I recently tried to use itensor to solve the Rydberg atomic problem on a two-dimensional kagome lattice. In fact I already have a handwritten kagome lattice function.
But I found that the dmrg ground state energy is not the same when my kagome is tilted to the right and tilted to the left. This is driving me crazy, because I feel that the distances between these lattice points are all symmetrical, and after my testing this is true, the list of lattice distances is exactly the same, so the difference in energy is puzzling.
I don’t know if I need to provide some of my code to fix this. Looking forward to getting some pointers and help from you.
So the way that DMRG works for 2D systems is that it does not know about spatial distances between points of your lattice. All it knows about is the graph topology of the interactions meaning which sites are connected to which other sites and by what strengths of couplings (e.g. the value of J for Heisenberg interactions).

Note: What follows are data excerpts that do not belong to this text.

Photodynamic therapy induced HIF 1 survival signaling
Homo sapiens, Harmonizome dataset WikiPathways Pathways 2024

Link: https://www.wikipathways.org/pathways/WP3614.html
Set type: pathway
Association: protein-pathway associations from curated pathways
Measurement: association by literature curation

Genes (37):
ANGPT1, ANGPT2, ARNT, BAK1, BAX, BCL2A1, BCL2L1, BID, BIRC5, BNIP3, BNIP3L, EDN1, EGLN1, EPO, HIF1A, HIF1AN, HK1, IGFBP1, IGFBP2, IGFBP3, LDHA, MCL1, NOS2, PDHA1, PFKL,
PGK1, PKM, PMAIP1, PTGS2, SERPINE1, SLC16A1, SLC2A1, SLC2A3, TGFA, TGFB3, TP53, VEGFA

Therefore the key question to ask is: are your two lattices the same in a graph sense? Meaning that the pattern of interactions connecting the sites are the same? If so, then DMRG must give the same result as the code cannot tell the two cases apart. If not, then for a finite-size system there is no reason a priori that DMRG should be giving the same results, and in general actually should give different results.
hi miles
Please forgive me for drawing my question in the picture in such a crude way.
As you can see in the picture, if I want to calculate a unit cell with Nx=2, Ny=3, I can take cells 1-6 and cells A-F. And both of these methods guarantee a total of 3x3x2 points, and the order of the grid points in each small triangle is also first white, then blue, and finally red.
My question is when I test the form of this lattice for calculations, should I get the same energy?
Thanks again for answering this question that bothers me.
So when you make you make a finite piece of your lattice into a system that you are going to do DMRG on, as you know what happens next is that the sites are ordered in a 1D fashion. Then the 2D Hamiltonian becomes a pseudo-1D Hamiltonian in this sense, with nearest-neighbor interactions in the 2D system becoming further-neighbor interactions in 1D.
The key thing to figure out to answer your question is whether this 1D Hamiltonian is the same or not for your two cases. If it isn’t the same, then there is no reason that the energies you get should be the same. If it is the same, then the energies have to be the same.